### Problem to work on:
Print, exactly as they appear in the listing below, the lines from the line with "CTP + H+ + 1,2-ditetradec-7-enoyl-sn-glycerol" to the line with "H+ + phosphatidylserine (ditetradec-7-enoyl, n-C14:1) ->", with both end lines kept.

### Given data:

—————

Organism: Homo sapiens
Modification: phosphorylation
Evidence: text mining, prediction, high-throughput screens or automatic expansion of pathway diagrams; not curated as such by hand; the effect may be indirect

Proteins and sites reported downstream:
- TP53: Ser15 [REACH; PMID 21114963]

Upstream protein: MTX1
Protein name: Metaxin-1
Organism: Physcomitrium patens
Source: MapMan bin assignment (PLAZA 5.0)

Genes assigned to this bin (3):
- LOC112277924 (pre-mRNA-processing factor 39-1)
- LOC112276445 (pre-mRNA-processing factor 39-1)
- LOC112278408 (pre-mRNA-processing factor 39-1)

MapMan bin: RNA processing > pre-mRNA splicing > U2-type-intron-specific major spliceosome > U1 small nuclear ribonucleoprotein particle (snRNP) > accessory protein activities > pre-mRNA-processing protein (PRP39)
Identifier: 16.2.1.1.5.3
Parent terms: is a RNA processing > pre-mRNA splicing > U2-type-intron-specific major spliceosome > U1 small nuclear ribonucleoprotein particle (snRNP) > accessory protein activities
One subsystem of KBase model GCF_000689415.1, a genome-scale metabolic model of Pseudomonas knackmussii B13: 3 reactions and 3 genes.
The model file names no subsystems; reactions are grouped by the subsystem or pathway that their identifiers have in BiGG, VMH, KEGG or MetaCyc.

- Sedoheptulose 1,7-bisphosphate <=> Glycerone-phosphate + D-Erythrose4-phosphate in the cytosol. Sedoheptulose 1,7-bisphosphate D-glyceraldehyde-3-phosphate-lyase (EC 4.1.2.-, 4.1.2.13), encoded by PKB_RS26395.
- D-fructose-6-phosphate + Glyceraldehyde3-phosphate <=> D-Xylulose5-phosphate + D-Erythrose4-phosphate in the cytosol. D-Fructose 6-phosphate:D-glyceraldehyde-3-phosphate glycolaldehyde transferase (EC 2.2.1.1), encoded by PKB_RS26415.
- Phosphate + D-fructose-6-phosphate => H2O + Acetylphosphate + D-Erythrose4-phosphate in the cytosol. D-fructose-6-phosphate D-erythrose-4-phosphate-lyase (adding phosphate; acetyl-phosphate-forming) (EC 4.1.2.22), encoded by PKB_RS06530.

Genes: PKB_RS26395, PKB_RS06530, PKB_RS26415

Subsystem: Carbon fixation in photosynthetic organisms
MapMan bin: Vesicle trafficking > endocytic trafficking > ESCRT-mediated sorting > ESCRT-III complex > component VPS20
Species: Micromonas commoda
Database: MapMan bin assignment (PLAZA 5.0)
Identifier: 22.4.1.3.1
Parent terms: is a Vesicle trafficking > endocytic trafficking > ESCRT-mediated sorting > ESCRT-III complex

Genes assigned to this bin (1):
- MCO14G274
MapMan bin: Vesicle trafficking > post-Golgi trafficking > clathrin coated vesicle (CCV) machinery > AP-3 cargo adaptor complex > medium subunit mu (AP3M)
Species: Panicum hallii
Database: MapMan bin assignment (PLAZA 5.0)
Identifier: 22.3.1.4.3
Parent terms: is a Vesicle trafficking > post-Golgi trafficking > clathrin coated vesicle (CCV) machinery > AP-3 cargo adaptor complex

Genes assigned to this bin (1):
- Pahal.3G299700
Secondary metabolism > terpenoids > mevalonate pathway > 3-hydroxy-3-methylglutaryl-CoA reductase
Durio zibethinus, MapMan bin assignment (PLAZA 5.0)

Identifier: 9.1.1.3
Parent terms: is a Secondary metabolism > terpenoids > mevalonate pathway

Genes assigned to this bin (4):
- Duzib132G0659
- Duzib128G0209
- Duzib052G1124
- Duzib248G0977
Name of this pathway: Cytokine-cytokine receptor interaction - Ciconia boyciana (Oriental stork)
KEGG pathway cboy04060
Class: Environmental Information Processing > Signaling molecules and interaction
Pathway: Valine, leucine and isoleucine biosynthesis - Stutzerimonas kunmingensis
KEGG pathway pkg00290
Organism: Stutzerimonas kunmingensis (Prokaryotes > Bacteria > other Gammaproteobacteria > Stutzerimonas)
Class: Metabolism > Amino acid metabolism

Valine/isoleucine biosynthesis, pyruvate => valine / 2-oxobutanoate => isoleucine (module M00019, complete in this genome):
1) Pyruvate => (S)-2-Acetolactate. (S)-2-Acetolactate + CO2 <=> 2 Pyruvate (R00226, EC 2.2.1.6). Catalysed by acetolactate synthase I/II/III large subunit: LW136_04955; acetolactate synthase I/III small subunit: ilvN (LW136_04960).
2) (S)-2-Acetolactate <=> 3-Hydroxy-3-methyl-2-oxobutanoic acid (R05071, EC 1.1.1.86). Catalysed by ketol-acid reductoisomerase: ilvC (LW136_04965).
3) 3-Hydroxy-3-methyl-2-oxobutanoic acid <=> (R)-2,3-Dihydroxy-3-methylbutanoate. (R)-2,3-Dihydroxy-3-methylbutanoate + NADP+ <=> 3-Hydroxy-3-methyl-2-oxobutanoic acid + NADPH + H+ (R04440, EC 1.1.1.86). Catalysed by ketol-acid reductoisomerase: ilvC.
Alternative to steps 2-3: (S)-2-Acetolactate => (R)-2,3-Dihydroxy-3-methylbutanoate. (R)-2,3-Dihydroxy-3-methylbutanoate + NADP+ <=> (S)-2-Acetolactate + NADPH + H+ (R04439, EC 1.1.1.86). Catalysed by ketol-acid reductoisomerase: ilvC.
4) (R)-2,3-Dihydroxy-3-methylbutanoate => 3-Methyl-2-oxobutanoic acid. (R)-2,3-Dihydroxy-3-methylbutanoate <=> 3-Methyl-2-oxobutanoic acid + H2O (R04441, EC 4.2.1.9). Catalysed by dihydroxy-acid dehydratase: ilvD (LW136_01245).
5) 3-Methyl-2-oxobutanoic acid => L-Valine. L-Valine + 2-Oxoglutarate <=> 3-Methyl-2-oxobutanoic acid + L-Glutamate (R01214, EC 2.6.1.42). Catalysed by branched-chain amino acid aminotransferase: ilvE (LW136_02175).
6) New starting compound: 2-Oxobutanoate => (S)-2-Aceto-2-hydroxybutanoate. Pyruvate + 2-Oxobutanoate <=> (S)-2-Aceto-2-hydroxybutanoate + CO2 (R08648, EC 2.2.1.6). Catalysed by acetolactate synthase I/II/III large subunit: LW136_04955; acetolactate synthase I/III small subunit: ilvN.
7) (S)-2-Aceto-2-hydroxybutanoate <=> (R)-3-Hydroxy-3-methyl-2-oxopentanoate (R05069, EC 1.1.1.86). Catalysed by ketol-acid reductoisomerase: ilvC.
8) (R)-3-Hydroxy-3-methyl-2-oxopentanoate <=> (R)-2,3-Dihydroxy-3-methylpentanoate. (R)-2,3-Dihydroxy-3-methylpentanoate + NADP+ <=> (R)-3-Hydroxy-3-methyl-2-oxopentanoate + NADPH + H+ (R05068, EC 1.1.1.86). Catalysed by ketol-acid reductoisomerase: ilvC.
9) (R)-2,3-Dihydroxy-3-methylpentanoate => (S)-3-Methyl-2-oxopentanoic acid. (R)-2,3-Dihydroxy-3-methylpentanoate <=> (S)-3-Methyl-2-oxopentanoic acid + H2O (R05070, EC 4.2.1.9). Catalysed by dihydroxy-acid dehydratase: ilvD.
10) (S)-3-Methyl-2-oxopentanoic acid => L-Isoleucine. L-Isoleucine + 2-Oxoglutarate <=> (S)-3-Methyl-2-oxopentanoic acid + L-Glutamate (R02199, EC 2.6.1.42). Catalysed by branched-chain amino acid aminotransferase: ilvE.

Leucine biosynthesis, 2-oxoisovalerate => 2-oxoisocaproate (module M00432, complete in this genome):
1) 3-Methyl-2-oxobutanoic acid + Acetyl-CoA => alpha-Isopropylmalate. alpha-Isopropylmalate + CoA <=> Acetyl-CoA + 3-Methyl-2-oxobutanoic acid + H2O (R01213, EC 2.3.3.13). Catalysed by 2-isopropylmalate synthase: LW136_05055, leuA (LW136_06110).
2) alpha-Isopropylmalate <=> (2R,3S)-3-Isopropylmalate. alpha-Isopropylmalate <=> 2-Isopropylmaleate + H2O (R03968, EC 4.2.1.33). Catalysed by 3-isopropylmalate/(R)-2-methylmalate dehydratase large subunit: leuC (LW136_10100); 3-isopropylmalate/(R)-2-methylmalate dehydratase small subunit: leuD (LW136_10105). Then: (2R,3S)-3-Isopropylmalate <=> 2-Isopropylmaleate + H2O (R04001, EC 4.2.1.33). Catalysed by 3-isopropylmalate/(R)-2-methylmalate dehydratase large subunit: leuC; 3-isopropylmalate/(R)-2-methylmalate dehydratase small subunit: leuD.
3) (2R,3S)-3-Isopropylmalate => 4-Methyl-2-oxopentanoate. (2R,3S)-3-Isopropylmalate + NAD+ <=> (2S)-2-Isopropyl-3-oxosuccinate + NADH + H+ (R04426, EC 1.1.1.85). Catalysed by 3-isopropylmalate dehydrogenase: leuB (LW136_10110). Then: 4-Methyl-2-oxopentanoate + CO2 <=> (2S)-2-Isopropyl-3-oxosuccinate (R01652). Non-enzymatic.

Isoleucine biosynthesis, pyruvate => 2-oxobutanoate (module M00535, partly present):
1) Pyruvate => (R)-2-Methylmalate. Reaction R07399. No gene of this genome is placed on this step.
2) (R)-2-Methylmalate => 2-Methylmaleate. (R)-2-Methylmalate <=> 2-Methylmaleate + H2O (R03896, EC 4.2.1.35). Catalysed by 3-isopropylmalate/(R)-2-methylmalate dehydratase large subunit: leuC; 3-isopropylmalate/(R)-2-methylmalate dehydratase small subunit: leuD.
3) 2-Methylmaleate => D-erythro-3-Methylmalate. 2-Methylmaleate + H2O <=> D-erythro-3-Methylmalate (R03898, EC 4.2.1.35). Catalysed by 3-isopropylmalate/(R)-2-methylmalate dehydratase large subunit: leuC; 3-isopropylmalate/(R)-2-methylmalate dehydratase small subunit: leuD.
4) D-erythro-3-Methylmalate => 2-Oxobutanoate. 2-Oxobutanoate + CO2 + NADH + H+ <=> D-erythro-3-Methylmalate + NAD+ (R00994, EC 1.1.1.85). Catalysed by 3-isopropylmalate dehydrogenase: leuB.

Further reactions:
L-Threonine => 2-Oxobutanoate. L-Threonine <=> 2-Oxobutanoate + Ammonia (R00996, EC 4.3.1.19). Catalysed by threonine dehydratase: ilvA (LW136_20215).
3-Methyl-2-oxobutanoic acid <=> L-Valine. L-Valine + Pyruvate <=> 3-Methyl-2-oxobutanoic acid + L-Alanine (R01215, EC 2.6.1.66). Catalysed by alanine-synthesizing transaminase: LW136_14315.
3-Methyl-2-oxobutanoic acid => L-Valine. L-Valine + H2O + NAD+ <=> 3-Methyl-2-oxobutanoic acid + Ammonia + NADH + H+ (R01434, EC 1.4.1.9). Catalysed by leucine dehydrogenase: LW136_18345.
(S)-3-Methyl-2-oxopentanoic acid => L-Isoleucine. L-Isoleucine + NAD+ + H2O <=> (S)-3-Methyl-2-oxopentanoic acid + Ammonia + NADH + H+ (R02196, EC 1.4.1.9). Catalysed by leucine dehydrogenase: LW136_18345.
L-Leucine <=> 4-Methyl-2-oxopentanoate. L-Leucine + H2O + NAD+ <=> 4-Methyl-2-oxopentanoate + Ammonia + NADH + H+ (R01088, EC 1.4.1.9). Catalysed by leucine dehydrogenase: LW136_18345.
L-Leucine <=> 4-Methyl-2-oxopentanoate. L-Leucine + 2-Oxoglutarate <=> 4-Methyl-2-oxopentanoate + L-Glutamate (R01090, EC 2.6.1.42). Catalysed by branched-chain amino acid aminotransferase: ilvE.

Modules complete in this genome:
Valine/isoleucine biosynthesis, pyruvate => valine / 2-oxobutanoate => isoleucine (M00019)
Isoleucine biosynthesis, threonine => 2-oxobutanoate => isoleucine (M00570)
Leucine biosynthesis, 2-oxoisovalerate => 2-oxoisocaproate (M00432)
Organism: Cenchrus purpureus
Source: MapMan bin assignment (PLAZA 5.0)

Genes assigned to this bin (35):
GWHGAORA064179, GWHGAORA044288, GWHGAORA055975, GWHGAORA010974, GWHGAORA035435, GWHGAORA006008, GWHGAORA024960, GWHGAORA044873, GWHGAORA024952, GWHGAORA003119, GWHGAORA011347, GWHGAORA040776, GWHGAORA042818, GWHGAORA040100, GWHGAORA049879, GWHGAORA013955, GWHGAORA032101, GWHGAORA065077, GWHGAORA027548, GWHGAORA045558, GWHGAORA005887, GWHGAORA011162, GWHGAORA038534, GWHGAORA038816, GWHGAORA063727,
GWHGAORA003867, GWHGAORA020802, GWHGAORA038065, GWHGAORA005354, GWHGAORA031531, GWHGAORA060388, GWHGAORA015579, GWHGAORA030802, GWHGAORA003564, GWHGAORA005362

MapMan bin: RNA biosynthesis > transcriptional regulation > transcription factor (TUB)
Identifier: 15.5.21
Parent terms: is a RNA biosynthesis > transcriptional regulation
- bmpr1bb (117771516): bone morphogenetic protein receptor, type IBb isoform X1 [K13578; EC 2.7.11.30]
- igf2b (117763124): insulin-like growth factor 2b isoform X1 [K13769]
- slc40a1 (117754414): solute carrier family 40 (iron-regulated transporter), member 1 [K14685]
- si:ch211-254p10.2 (117776387): solute carrier family 40 (iron-regulated transporter), member 1 [K14685]
- 117773923: ferroxidase HEPHL1 [K14735; EC 1.16.3.1]
- pdyn (117765168): proenkephalin-B [K15840]
- si:ch73-335l21.1 (117752039): LOW QUALITY PROTEIN: insulin receptor substrate 1-B [K16172]
- si:ch211-284e13.4 (117774495): insulin receptor substrate 1-B [K16172]
- smad5 (117769434): mothers against decapentaplegic homolog 5 [K16790]
- smad9 (117774576): mothers against decapentaplegic homolog 9 [K16791]
- dio2 (117755784): type II iodothyronine deiodinase [K17904; EC 1.21.99.4]
- 117777797: proenkephalin-A-like [K18832]
- prkg3 (117758431): cGMP-dependent protein kinase 1 [K19477; EC 2.7.11.12]
- prkg2 (117767429): cGMP-dependent protein kinase 2 isoform X1 [K19477; EC 2.7.11.12]
- 117775114: LOW QUALITY PROTEIN: cGMP-dependent protein kinase 2 [K19477; EC 2.7.11.12]
- pthlha (117757316): parathyroid hormone-related hormone [K22608]
- pth4 (117761031): parathyroid hormone-related hormone [K22608]
- 117763586: parathyroid hormone-related hormone [K22608]
- 117776460: hepcidin [K23106]
- 117777013: hepcidin [K23106]
- 117777014: hepcidin [K23106]
- 117777015: hepcidin [K23106]
- 117777016: hepcidin [K23106]
- 117777017: hepcidin [K23106]
- hamp (117777469): hepcidin-1 [K23106]
- ucn1 (117758007): urotensin 1 [K23142]
- 117761471: guanylate cyclase activator 2 [K25556]
- si:ch211-220m17.5 (117761481): guanylate cyclase activator 2 [K25556]
- pnoca (117753655): prepronociceptin [K25696]
- pnocb (117758400): prepronociceptin b [K25696]
Pavir.J141400, Pavir.J141600, Pavir.J142200, Pavir.J142400, Pavir.J143600, Pavir.J143900, Pavir.J144400, Pavir.J144800, Pavir.J145800, Pavir.J146300, Pavir.J146500, Pavir.J146700, Pavir.J146800, Pavir.J147300, Pavir.J147400, Pavir.J148500, Pavir.J149200, Pavir.J149900, Pavir.J150400, Pavir.J150700, Pavir.J151100, Pavir.J151300, Pavir.J151600, Pavir.J151900, Pavir.J152000
Protein biosynthesis > organelle machinery > plastidial ribosome > plastidial ribosome-associated proteins > hibernation-promoting factor (PSRP1)
Acer truncatum, MapMan bin assignment (PLAZA 5.0)

Identifier: 17.7.2.3.1
Parent terms: is a Protein biosynthesis > organelle machinery > plastidial ribosome > plastidial ribosome-associated proteins

Genes assigned to this bin (1):
- Atru.chr12.2428
35. glycerol-3-phosphate acyltransferase (C14:0) (G3PAT140), EC 2.3.1.15
   Glycerol 3-phosphate + Myristoyl-ACP (n-C14:0ACP) -> 1-tetradecanoyl-sn-glycerol 3-phosphate + acyl carrier protein  (cytosol)
   Genes: ERR2221255.contigs.RAST.CDS.3322 and ERR2221255.contigs.RAST.CDS.2421

36. 1-tetradecanoyl-sn-glycerol 3-phosphate O-acyltransferase (n-C14:0) (AGPAT140), EC 2.3.1.51
   1-tetradecanoyl-sn-glycerol 3-phosphate + Myristoyl-ACP (n-C14:0ACP) -> acyl carrier protein + 1,2-ditetradecanoyl-sn-glycerol 3-phosphate  (cytosol)
   Genes: ERR2221255.contigs.RAST.CDS.1249 or ERR2221255.contigs.RAST.CDS.1576

37. Lysophospholipase L1 (2-acylglycerophosphotidate, n-C14:0) (LPLIPAL1A140), EC 3.1.1.5
   1-tetradecanoyl-sn-glycerol 3-phosphate + H2O -> Glycerol 3-phosphate + H+ + tetradecanoate (n-C14:0)  (cytosol)
   Genes: ERR2221255.contigs.RAST.CDS.2105 or ERR2221255.contigs.RAST.CDS.445

38. glycerol-3-phosphate acyltransferase (C14:1) (G3PAT141), EC 2.3.1.15
   Glycerol 3-phosphate + cis-tetradec-7-enoyl-[acyl-carrier protein] (n-C14:1) -> 1-tetradec-7-enoyl-sn-glycerol 3-phosphate + acyl carrier protein  (cytosol)
   Genes: ERR2221255.contigs.RAST.CDS.2421 and ERR2221255.contigs.RAST.CDS.3322

39. 1-tetradec-7-enoyl-sn-glycerol 3-phosphate O-acyltransferase (n-C14:1) (AGPAT141), EC 2.3.1.51
   1-tetradec-7-enoyl-sn-glycerol 3-phosphate + cis-tetradec-7-enoyl-[acyl-carrier protein] (n-C14:1) -> acyl carrier protein + 1,2-ditetradec-7-enoyl-sn-glycerol 3-phosphate  (cytosol)
   Genes: ERR2221255.contigs.RAST.CDS.1249 or ERR2221255.contigs.RAST.CDS.1576

40. CDP-diacylglycerol synthetase (n-C14:1) (DASYN141), EC 2.7.7.41
   CTP + H+ + 1,2-ditetradec-7-enoyl-sn-glycerol 3-phosphate -> CDP-1,2-ditetradec-7-enoylglycerol + Diphosphate  (cytosol)
   Genes: ERR2221255.contigs.RAST.CDS.1470

41. Phosphatidylglycerol synthase (n-C14:1) (PGSA141), EC 2.7.8.5
   CDP-1,2-ditetradec-7-enoylglycerol + Glycerol 3-phosphate -> CMP + H+ + Phosphatidylglycerophosphate (ditetradec-7-enoyl, n-C14:1)  (cytosol)
   Genes: ERR2221255.contigs.RAST.CDS.2403 or ERR2221255.contigs.RAST.CDS.774

42. phosphatidylglycerol phosphate phosphatase (n-C14:1) (PGPP141), EC 3.1.3.27
   H2O + Phosphatidylglycerophosphate (ditetradec-7-enoyl, n-C14:1) -> Phosphatidylglycerol (ditetradec-7-enoyl, n-C14:1) + phosphate  (cytosol)
   Genes: ERR2221255.contigs.RAST.CDS.1999

43. Phosphatidylserine syntase (n-C14:1) (PSSA141), EC 2.7.8.8
   CDP-1,2-ditetradec-7-enoylglycerol + L-serine -> CMP + H+ + phosphatidylserine (ditetradec-7-enoyl, n-C14:1)  (cytosol)
   Genes: ERR2221255.contigs.RAST.CDS.1558

44. Phosphatidylserine decarboxylase (n-C14:1) (PSD141), EC 4.1.1.65
   H+ + phosphatidylserine (ditetradec-7-enoyl, n-C14:1) -> CO2 + phosphatidylethanolamine (ditetradec-7-enoyl, n-C14:1)  (cytosol)
   Genes: ERR2221255.contigs.RAST.CDS.1557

—————

### Answer to this problem:
   CTP + H+ + 1,2-ditetradec-7-enoyl-sn-glycerol 3-phosphate -> CDP-1,2-ditetradec-7-enoylglycerol + Diphosphate  (cytosol)
   Genes: ERR2221255.contigs.RAST.CDS.1470

41. Phosphatidylglycerol synthase (n-C14:1) (PGSA141), EC 2.7.8.5
   CDP-1,2-ditetradec-7-enoylglycerol + Glycerol 3-phosphate -> CMP + H+ + Phosphatidylglycerophosphate (ditetradec-7-enoyl, n-C14:1)  (cytosol)
   Genes: ERR2221255.contigs.RAST.CDS.2403 or ERR2221255.contigs.RAST.CDS.774

42. phosphatidylglycerol phosphate phosphatase (n-C14:1) (PGPP141), EC 3.1.3.27
   H2O + Phosphatidylglycerophosphate (ditetradec-7-enoyl, n-C14:1) -> Phosphatidylglycerol (ditetradec-7-enoyl, n-C14:1) + phosphate  (cytosol)
   Genes: ERR2221255.contigs.RAST.CDS.1999

43. Phosphatidylserine syntase (n-C14:1) (PSSA141), EC 2.7.8.8
   CDP-1,2-ditetradec-7-enoylglycerol + L-serine -> CMP + H+ + phosphatidylserine (ditetradec-7-enoyl, n-C14:1)  (cytosol)
   Genes: ERR2221255.contigs.RAST.CDS.1558

44. Phosphatidylserine decarboxylase (n-C14:1) (PSD141), EC 4.1.1.65
   H+ + phosphatidylserine (ditetradec-7-enoyl, n-C14:1) -> CO2 + phosphatidylethanolamine (ditetradec-7-enoyl, n-C14:1)  (cytosol)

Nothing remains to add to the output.